As well as the serious risk of furthering gender ideology in this damaging way, a ban on ‘conversion therapy’ that is sufficiently expansive as to include non-medical contexts — such as religious counselling, and other practices that do not purport to be medical ‘therapies’ — would essentially be a form of prohibition of certain forms of speech.
This could affect gay and trans people who wish to live in accordance with certain religious values and principles, and the people they might turn to, such as priests, imams, and other religious leaders and scholars who teach traditional religious sexual and moral codes. Equalities minister Kemi Badenoch alluded to this in her remarks addressing why the government was proceeding with care on any interventions in respect of ‘conversion therapy’.
Most importantly, however, healthcare professions should be supported and encouraged in rooting out practices that are unethical and unsupported by evidence and clinical good practice. This self-evidently includes offering therapy that purports to ‘cure’ people of being gay.

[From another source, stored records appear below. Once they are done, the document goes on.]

# Ascorbate and aldarate metabolism - Corynebacterium diphtheriae HC04
KEGG pathway cda00053
Organism: Corynebacterium diphtheriae HC04 (Prokaryotes > Bacteria > Actinomycetota > Corynebacterium)
Class: Metabolism > Carbohydrate metabolism

Reactions:
UDP-glucose => UDP-glucuronate. UDP-glucose + H2O + 2 NAD+ <=> UDP-glucuronate + 2 NADH + 2 H+ (R00286, EC 1.1.1.22). Catalysed by UDPglucose 6-dehydrogenase: CDHC04_2065.
Ascorbate => L-Ascorbate 6-phosphate. Protein N(pi)-phospho-L-histidine + Ascorbate <=> Protein histidine + L-Ascorbate 6-phosphate (R07671, EC 2.7.1.194). Catalysed by ascorbate PTS system EIIA or EIIAB component: CDHC04_2236; ascorbate PTS system EIIC component: ulaA (CDHC04_2237).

Abusive and violent actions by parents, religious figures, or anyone else, are already against the law, and such laws should be enforced.
It is notable that the Bell case revealed that gender treatment centres have been acting unlawfully for years in prescribing puberty blockers without proper consent. Addressing the illegal off-label use of such drugs on young people and children on an experimental basis should be made a priority of government action. Whereas, an expansively-understood ban on therapies and treatments in respect of gender identity would take us in the opposite direction to what is urgently required to protect vulnerable children and young people.